И там, внизу, был камень, камень скал. Но скалы там были не суровы и не грозны, не одухотворены тайно угрюмой жизнью, всегда обращенной внутрь. Да тут и вообще-то ничто себя не таило. Все растрачивало себя легко и простодушно.

А скалы те были вроде оперных декораций. Изящные и как игрушечные. Таков был мой новый сон. Сон про ангела. И тот ангел был мной.

Тут закончилась двадцать шестая глава. Началась двадцать седьмая.

Глава 27

И не тоска здесь царила, как в том моем Лимбе. Разве что легкая такая, невесомая тревога. И она делала небесную жизнь еще слаще. Там внизу, среди трав, где-то таилось урочище слез небесных. Скопились небесные слезы в маленькое озерцо. От него и шла тревога, невидимо витала над здешним простором.

Было прозрачно соленое озеро до самого песчаного дна. Но вода солона до горечи, хоть и прозрачна.

Сладок был день наш, летучих сынов воздуха. А вечера были протяженны. Размазывали они по небосводу предзакатную печаль. Но это для того, чтобы другой день был еще слаще. А ночей тут почти и вовсе не было. Так, черная какая-то капелька, невидимая глазу граничка. Закат плотно прилегал к рассвету. А зазор был капельный – трещинка на асфальте.
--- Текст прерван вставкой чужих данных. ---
Lysine degradation - Chryseobacterium sp. JV274
KEGG pathway chrj00310
Organism: Chryseobacterium sp. JV274 (Prokaryotes > Bacteria > Bacteroidota > Chryseobacterium)
Class: Metabolism > Amino acid metabolism

[Reactions]
  5-Oxopentanoate <=> Glutarate. 5-Oxopentanoate + NAD+ + H2O <=> Glutarate + NADH + H+ (R02401, EC 1.2.1.20). Catalysed by succinate-semialdehyde dehydrogenase / glutarate-semialdehyde dehydrogenase: gabD (CHRYMOREF3P_2352).
  (S)-2-Hydroxyglutarate => 2-Oxoglutarate. (S)-2-Hydroxyglutarate + Quinone <=> 2-Oxoglutarate + Hydroquinone (R12217, EC 1.1.5.13). Catalysed by (S)-2-hydroxyglutarate dehydrogenase: lhgD (CHRYMOREF3P_1893).
  Glutaryl-CoA => Crotonoyl-CoA. Glutaryl-CoA + Electron-transferring flavoprotein <=> Crotonoyl-CoA + Reduced electron-transferring flavoprotein + CO2 (R02488, EC 1.3.8.6). Catalysed by glutaryl-CoA dehydrogenase: CHRYMOREF3P_2649, CHRYMOREF3P_4923.
  Acetoacetyl-CoA => Acetyl-CoA. 2 Acetyl-CoA <=> CoA + Acetoacetyl-CoA (R00238, EC 2.3.1.9). Catalysed by acetyl-CoA C-acetyltransferase: phaA (CHRYMOREF3P_0060), phaA (CHRYMOREF3P_0697), CHRYMOREF3P_3116.
  L-Lysine <=> D-Lysine (R00460, EC 5.1.1.10). Catalysed by amino-acid racemase: ygeA (CHRYMOREF3P_0555).
  L-2-Aminoadipate 6-semialdehyde <=> L-2-Aminoadipate (R13037). Catalysed by L-aminoadipate-semialdehyde dehydrogenase: CHRYMOREF3P_0297.
  [Dihydrolipoyllysine-residue succinyltransferase] S-glutaryldihydrolipoyllysine => Glutaryl-CoA. Glutaryl-CoA + Enzyme N6-(dihydrolipoyl)lysine <=> CoA + [Dihydrolipoyllysine-residue succinyltransferase] S-glutaryldihydrolipoyllysine (R02571, EC 2.3.1.61). Catalysed by 2-oxoglutarate dehydrogenase E2 component (dihydrolipoamide succinyltransferase): bfmBB (CHRYMOREF3P_0734), sucB (CHRYMOREF3P_0751).
  Enzyme N6-(dihydrolipoyl)lysine => Enzyme N6-(lipoyl)lysine. Enzyme N6-(dihydrolipoyl)lysine + NAD+ <=> Enzyme N6-(lipoyl)lysine + NADH + H+ (R07618, EC 1.8.1.4). Catalysed by dihydrolipoyl dehydrogenase: CHRYMOREF3P_0806, lpdA (CHRYMOREF3P_1307).
  4-Trimethylammoniobutanal => 4-Trimethylammoniobutanoate. 4-Trimethylammoniobutanal + NAD+ + H2O <=> 4-Trimethylammoniobutanoate + NADH + H+ (R03283, EC 1.2.1.3). Catalysed by aldehyde dehydrogenase (NAD+): aldH (CHRYMOREF3P_0745), mdlD (CHRYMOREF3P_1489), ald (CHRYMOREF3P_4856).
RNA polymerase - Lysinibacillus sp. CD3-6
KEGG pathway lyc03020
Organism: Lysinibacillus sp. CD3-6 (Prokaryotes > Bacteria > Bacilli > Lysinibacillus)
Class: Genetic Information Processing > Transcription

Genes:
- rpoB (FH508_0023065): DNA-directed RNA polymerase subunit beta [K03043; EC 2.7.7.6]
- rpoC (FH508_0023060): DNA-directed RNA polymerase subunit beta' [K03046; EC 2.7.7.6]
- FH508_0022865: DNA-directed RNA polymerase subunit alpha [K03040; EC 2.7.7.6]
- rpoZ (FH508_0005180): DNA-directed RNA polymerase subunit omega [K03060; EC 2.7.7.6]
- rpoE (FH508_0002575): DNA-directed RNA polymerase subunit delta [K03048]
- AMP + PPi + tridecanoyl-CoA <-> ATP + CoA + tridecylic acid in the endoplasmic reticulum. Long-Chain-Fatty-Acid Coenzyme A Ligase (EC 6.2.1.3), encoded by ACSL4 or ACSBG1 or ACSL3 or ACSBG2 or SLC27A2 or ACSL1 or ACSL6 or ACSL5.
- AMP + myristoyl-CoA + PPi <-> ATP + CoA + myristic acid in the endoplasmic reticulum. Long-Chain-Fatty-Acid Coenzyme A Ligase (EC 6.2.1.3), encoded by ACSL4 or ACSBG1 or ACSL3 or ACSBG2 or SLC27A2 or ACSL1 or ACSL6 or ACSL5.
- 5-tetradecenoyl-CoA + AMP + PPi <-> ATP + CoA + physeteric acid in the endoplasmic reticulum. Long-Chain-Fatty-Acid Coenzyme A Ligase (EC 6.2.1.3), encoded by ACSL4 or ACSBG1 or ACSL3 or ACSBG2 or SLC27A2 or ACSL1 or ACSL6 or ACSL5.
- (9E)-tetradecenoic acid + ATP + CoA <-> (9E)-tetradecenoyl-CoA + AMP + PPi in the endoplasmic reticulum. Long-Chain-Fatty-Acid Coenzyme A Ligase (EC 6.2.1.3), encoded by ACSL4 or ACSBG1 or ACSL3 or ACSBG2 or SLC27A2 or ACSL1 or ACSL6 or ACSL5.
- (7Z)-tetradecenoic acid + ATP + CoA <-> (7Z)-tetradecenoyl-CoA + AMP + PPi in the endoplasmic reticulum. Long-Chain-Fatty-Acid Coenzyme A Ligase (EC 6.2.1.3), encoded by ACSL4 or ACSBG1 or ACSL3 or ACSBG2 or SLC27A2 or ACSL1 or ACSL6 or ACSL5.
- AMP + pentadecanoyl-CoA + PPi <-> ATP + CoA + pentadecylic acid in the endoplasmic reticulum. Long-Chain-Fatty-Acid Coenzyme A Ligase (EC 6.2.1.3), encoded by ACSL4 or ACSBG1 or ACSL3 or ACSBG2 or SLC27A2 or ACSL1 or ACSL6 or ACSL5.
- AMP + palmitoyl-CoA + PPi <-> ATP + CoA + palmitate in the endoplasmic reticulum. HMR_2949 (EC 6.2.1.3), encoded by ACSL4 or ACSBG1 or ACSL3 or ACSBG2 or SLC27A2 or ACSL1 or ACSL6 or ACSL5.
- 7-hexadecenoyl-CoA + AMP + PPi <-> 7-palmitoleic acid + ATP + CoA in the endoplasmic reticulum. Long-Chain-Fatty-Acid Coenzyme A Ligase (EC 6.2.1.3), encoded by ACSL4 or ACSBG1 or ACSL3 or ACSBG2 or SLC27A2 or ACSL1 or ACSL6 or ACSL5.
- AMP + palmitoleoyl-CoA + PPi <-> ATP + CoA + palmitolate in the endoplasmic reticulum. HMR_2952 (EC 6.2.1.3), encoded by ACSL4 or ACSBG1 or ACSL3 or ACSBG2 or SLC27A2 or ACSL1 or ACSL6 or ACSL5.
- AMP + heptadecanoyl-CoA + PPi <-> ATP + CoA + margaric acid in the endoplasmic reticulum. Long-Chain-Fatty-Acid Coenzyme A Ligase (EC 6.2.1.3), encoded by ACSL4 or ACSBG1 or ACSL3 or ACSBG2 or SLC27A2 or ACSL1 or ACSL6 or ACSL5.
- (10Z)-heptadecenoic acid + ATP + CoA <-> (10Z)-heptadecenoyl-CoA + AMP + PPi in the endoplasmic reticulum. Long-Chain-Fatty-Acid Coenzyme A Ligase (EC 6.2.1.3), encoded by ACSL4 or ACSBG1 or ACSL3 or ACSBG2 or SLC27A2 or ACSL1 or ACSL6 or ACSL5.
- 9-heptadecenoyl-CoA + AMP + PPi <-> 9-heptadecylenic acid + ATP + CoA in the endoplasmic reticulum. Long-Chain-Fatty-Acid Coenzyme A Ligase (EC 6.2.1.3), encoded by ACSL4 or ACSBG1 or ACSL3 or ACSBG2 or SLC27A2 or ACSL1 or ACSL6 or ACSL5.
- AMP + PPi + stearoyl-CoA <-> ATP + CoA + stearate in the endoplasmic reticulum. Long-Chain-Fatty-Acid Coenzyme A Ligase (EC 6.2.1.3), encoded by ACSL4 or ACSBG1 or ACOT2 or ACSL3 or ACSBG2 or SLC27A2 or ACSL1 or ACSL6 or ACOT4 or ACSL5.
- ATP + CoA + oleate -> AMP + oleoyl-CoA + PPi in the endoplasmic reticulum. HMR_2959 (EC 6.2.1.3), encoded by ACSL4 or ACSBG1 or ACSL3 or ACSBG2 or SLC27A2 or ACSL1 or ACSL6 or ACSL5.
## Valine/isoleucine biosynthesis, pyruvate => valine / 2-oxobutanoate => isoleucine (module M00019, complete in this genome)
1. Pyruvate => (S)-2-Acetolactate. (S)-2-Acetolactate + CO2 <=> 2 Pyruvate (R00226, EC 2.2.1.6). Catalysed by acetolactate synthase I/II/III large subunit: ilvG (OJ965_03550), ilvI (OJ965_17780), alsS (OJ965_20930); acetolactate synthase I/III small subunit: ilvN (OJ965_17775); acetolactate synthase II small subunit: ilvM (OJ965_03555).
2. (S)-2-Acetolactate <=> 3-Hydroxy-3-methyl-2-oxobutanoic acid (R05071, EC 1.1.1.86). Catalysed by ketol-acid reductoisomerase: ilvC (OJ965_03580).
3. 3-Hydroxy-3-methyl-2-oxobutanoic acid => (R)-2,3-Dihydroxy-3-methylbutanoate. (R)-2,3-Dihydroxy-3-methylbutanoate + NADP+ <=> 3-Hydroxy-3-methyl-2-oxobutanoic acid + NADPH + H+ (R04440, EC 1.1.1.86). Catalysed by ketol-acid reductoisomerase: ilvC.
  Alternative to steps 2-3: (S)-2-Acetolactate => (R)-2,3-Dihydroxy-3-methylbutanoate. (R)-2,3-Dihydroxy-3-methylbutanoate + NADP+ <=> (S)-2-Acetolactate + NADPH + H+ (R04439, EC 1.1.1.86). Catalysed by ketol-acid reductoisomerase: ilvC.
4. (R)-2,3-Dihydroxy-3-methylbutanoate => 3-Methyl-2-oxobutanoic acid. (R)-2,3-Dihydroxy-3-methylbutanoate <=> 3-Methyl-2-oxobutanoic acid + H2O (R04441, EC 4.2.1.9). Catalysed by dihydroxy-acid dehydratase: ilvD (OJ965_03565).
5. 3-Methyl-2-oxobutanoic acid <=> L-Valine. L-Valine + 2-Oxoglutarate <=> 3-Methyl-2-oxobutanoic acid + L-Glutamate (R01214, EC 2.6.1.42). Catalysed by branched-chain amino acid aminotransferase: OJ965_03560.
6. New starting compound: 2-Oxobutanoate => (S)-2-Aceto-2-hydroxybutanoate. Pyruvate + 2-Oxobutanoate <=> (S)-2-Aceto-2-hydroxybutanoate + CO2 (R08648, EC 2.2.1.6). Catalysed by acetolactate synthase I/II/III large subunit: ilvG, ilvI, alsS; acetolactate synthase I/III small subunit: ilvN; acetolactate synthase II small subunit: ilvM.
7. (S)-2-Aceto-2-hydroxybutanoate <=> (R)-3-Hydroxy-3-methyl-2-oxopentanoate (R05069, EC 1.1.1.86). Catalysed by ketol-acid reductoisomerase: ilvC.
8. (R)-3-Hydroxy-3-methyl-2-oxopentanoate => (R)-2,3-Dihydroxy-3-methylpentanoate. (R)-2,3-Dihydroxy-3-methylpentanoate + NADP+ <=> (R)-3-Hydroxy-3-methyl-2-oxopentanoate + NADPH + H+ (R05068, EC 1.1.1.86). Catalysed by ketol-acid reductoisomerase: ilvC.
9. (R)-2,3-Dihydroxy-3-methylpentanoate => (S)-3-Methyl-2-oxopentanoic acid. (R)-2,3-Dihydroxy-3-methylpentanoate <=> (S)-3-Methyl-2-oxopentanoic acid + H2O (R05070, EC 4.2.1.9). Catalysed by dihydroxy-acid dehydratase: ilvD.
10. (S)-3-Methyl-2-oxopentanoic acid <=> L-Isoleucine. L-Isoleucine + 2-Oxoglutarate <=> (S)-3-Methyl-2-oxopentanoic acid + L-Glutamate (R02199, EC 2.6.1.42). Catalysed by branched-chain amino acid aminotransferase: OJ965_03560.

## Citrate cycle, first carbon oxidation, oxaloacetate => 2-oxoglutarate (module M00010, complete in this genome)
1. Oxaloacetate + Acetyl-CoA => Citrate. Citrate + CoA <=> Acetyl-CoA + H2O + Oxaloacetate (R00351, EC 2.3.3.1). Catalysed by citrate synthase: OJ965_15635.
2. Citrate => Isocitrate. Citrate <=> cis-Aconitate + H2O (R01325, EC 4.2.1.3). Catalysed by aconitate hydratase: acnA (OJ965_11120); aconitate hydratase 2 / 2-methylisocitrate dehydratase: acnB (OJ965_17560). Then: Isocitrate <=> cis-Aconitate + H2O (R01900, EC 4.2.1.3). Catalysed by aconitate hydratase: acnA; aconitate hydratase 2 / 2-methylisocitrate dehydratase: acnB. Alternatively: Citrate <=> Isocitrate (R01324, EC 4.2.1.3). Catalysed by aconitate hydratase: acnA; aconitate hydratase 2 / 2-methylisocitrate dehydratase: acnB.
3. Isocitrate => 2-Oxoglutarate. Isocitrate + NADP+ <=> Oxalosuccinate + NADPH + H+ (R01899, EC 1.1.1.42). Catalysed by isocitrate dehydrogenase: icd (OJ965_13715). Then: Oxalosuccinate <=> 2-Oxoglutarate + CO2 (R00268, EC 1.1.1.42). Catalysed by isocitrate dehydrogenase: icd. Alternatively: Isocitrate + NADP+ <=> 2-Oxoglutarate + CO2 + NADPH + H+ (R00267, EC 1.1.1.42). Catalysed by isocitrate dehydrogenase: icd.

## Ornithine biosynthesis, glutamate => ornithine (module M00028, complete in this genome)
1. L-Glutamate => N-Acetyl-L-glutamate. Acetyl-CoA + L-Glutamate <=> CoA + N-Acetyl-L-glutamate (R00259, EC 2.3.1.1). Catalysed by amino-acid N-acetyltransferase: argA (OJ965_06405).
2. N-Acetyl-L-glutamate => N-Acetyl-L-glutamate 5-phosphate. ATP + N-Acetyl-L-glutamate <=> ADP + N-Acetyl-L-glutamate 5-phosphate (R02649, EC 2.7.2.8). Catalysed by acetylglutamate kinase: argB (OJ965_03440).
3. N-Acetyl-L-glutamate 5-phosphate => N-Acetyl-L-glutamate 5-semialdehyde. N-Acetyl-L-glutamate 5-semialdehyde + Orthophosphate + NADP+ <=> N-Acetyl-L-glutamate 5-phosphate + NADPH + H+ (R03443, EC 1.2.1.38). Catalysed by N-acetyl-gamma-glutamyl-phosphate reductase: argC (OJ965_03435).
4. N-Acetyl-L-glutamate 5-semialdehyde => N-Acetylornithine. N-Acetylornithine + 2-Oxoglutarate <=> N-Acetyl-L-glutamate 5-semialdehyde + L-Glutamate (R02283, EC 2.6.1.11). Catalysed by acetylornithine/N-succinyldiaminopimelate aminotransferase: OJ965_04500.
5. N-Acetylornithine => L-Ornithine. N-Acetylornithine + H2O <=> Acetate + L-Ornithine (R00669, EC 3.5.1.16). Catalysed by acetylornithine deacetylase: argE (OJ965_03430).

## Leucine biosynthesis, 2-oxoisovalerate => 2-oxoisocaproate (module M00432, complete in this genome)
1. 3-Methyl-2-oxobutanoic acid + Acetyl-CoA => alpha-Isopropylmalate. alpha-Isopropylmalate + CoA <=> Acetyl-CoA + 3-Methyl-2-oxobutanoic acid + H2O (R01213, EC 2.3.3.13). Catalysed by 2-isopropylmalate synthase: leuA (OJ965_12085), leuA (OJ965_17785).
2. alpha-Isopropylmalate => (2R,3S)-3-Isopropylmalate. alpha-Isopropylmalate <=> 2-Isopropylmaleate + H2O (R03968, EC 4.2.1.33). Catalysed by 3-isopropylmalate/(R)-2-methylmalate dehydratase large subunit: leuC (OJ965_17795); 3-isopropylmalate/(R)-2-methylmalate dehydratase small subunit: leuD (OJ965_17800). Then: (2R,3S)-3-Isopropylmalate <=> 2-Isopropylmaleate + H2O (R04001, EC 4.2.1.33). Catalysed by 3-isopropylmalate/(R)-2-methylmalate dehydratase large subunit: leuC; 3-isopropylmalate/(R)-2-methylmalate dehydratase small subunit: leuD.
3. (2R,3S)-3-Isopropylmalate => 4-Methyl-2-oxopentanoate. (2R,3S)-3-Isopropylmalate + NAD+ <=> (2S)-2-Isopropyl-3-oxosuccinate + NADH + H+ (R04426, EC 1.1.1.85). Catalysed by 3-isopropylmalate dehydrogenase: leuB (OJ965_17790). Then: 4-Methyl-2-oxopentanoate + CO2 <=> (2S)-2-Isopropyl-3-oxosuccinate (R01652). Non-enzymatic.

## Ectoine biosynthesis, aspartate => ectoine (module M00033, partly present)
1. L-Aspartate => 4-Phospho-L-aspartate. ATP + L-Aspartate <=> ADP + 4-Phospho-L-aspartate (R00480, EC 2.7.2.4). Catalysed by aspartate kinase: lysC (OJ965_19635).
2. 4-Phospho-L-aspartate => L-Aspartate 4-semialdehyde. L-Aspartate 4-semialdehyde + Orthophosphate + NADP+ <=> 4-Phospho-L-aspartate + NADPH + H+ (R02291, EC 1.2.1.11). Catalysed by aspartate-semialdehyde dehydrogenase: asd (OJ965_04185).
3. L-Aspartate 4-semialdehyde => L-2,4-Diaminobutanoate. L-Glutamate + L-Aspartate 4-semialdehyde <=> 2-Oxoglutarate + L-2,4-Diaminobutanoate (R06977, EC 2.6.1.76). Catalysed by diaminobutyrate-2-oxoglutarate transaminase: OJ965_01580.
4. L-2,4-Diaminobutanoate => N(gamma)-Acetyldiaminobutyrate. Reaction R06978. No gene of this genome is placed on this step.
5. N(gamma)-Acetyldiaminobutyrate => Ectoine. Reaction R06979. No gene of this genome is placed on this step.

## Isoleucine biosynthesis, pyruvate => 2-oxobutanoate (module M00535, partly present)
1. Pyruvate => (R)-2-Methylmalate. Reaction R07399. No gene of this genome is placed on this step.
2. (R)-2-Methylmalate => 2-Methylmaleate. (R)-2-Methylmalate <=> 2-Methylmaleate + H2O (R03896, EC 4.2.1.35). Catalysed by 3-isopropylmalate/(R)-2-methylmalate dehydratase large subunit: leuC; 3-isopropylmalate/(R)-2-methylmalate dehydratase small subunit: leuD.
3. 2-Methylmaleate => D-erythro-3-Methylmalate. 2-Methylmaleate + H2O <=> D-erythro-3-Methylmalate (R03898, EC 4.2.1.35). Catalysed by 3-isopropylmalate/(R)-2-methylmalate dehydratase large subunit: leuC; 3-isopropylmalate/(R)-2-methylmalate dehydratase small subunit: leuD.
4. D-erythro-3-Methylmalate => 2-Oxobutanoate. 2-Oxobutanoate + CO2 + NADH + H+ <=> D-erythro-3-Methylmalate + NAD+ (R00994, EC 1.1.1.85). Catalysed by 3-isopropylmalate dehydrogenase: leuB.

В Лимбе моем, заветной долине, была одна смерть – едина, цельна и величава. Тут была одна жизнь, а смерти не было. Легка была жизнь, нами не выстраданная. Там-то одно страдание и было. Тем и тяжелей, что без мук.

А тут одно небо, как поместилище и знак нашей легкости, наших крыльев. И оно бездонно – лети ввысь и ввысь, все равно останешься в поднебесье. Там вопрос упирался в стены, здесь же воспарял ввысь и ниоткуда не отзывался эхом. К кому воззвать из бездны небесной? Кого возблагодарить за легкость и вечную жизнь? Но мы не знали ответа.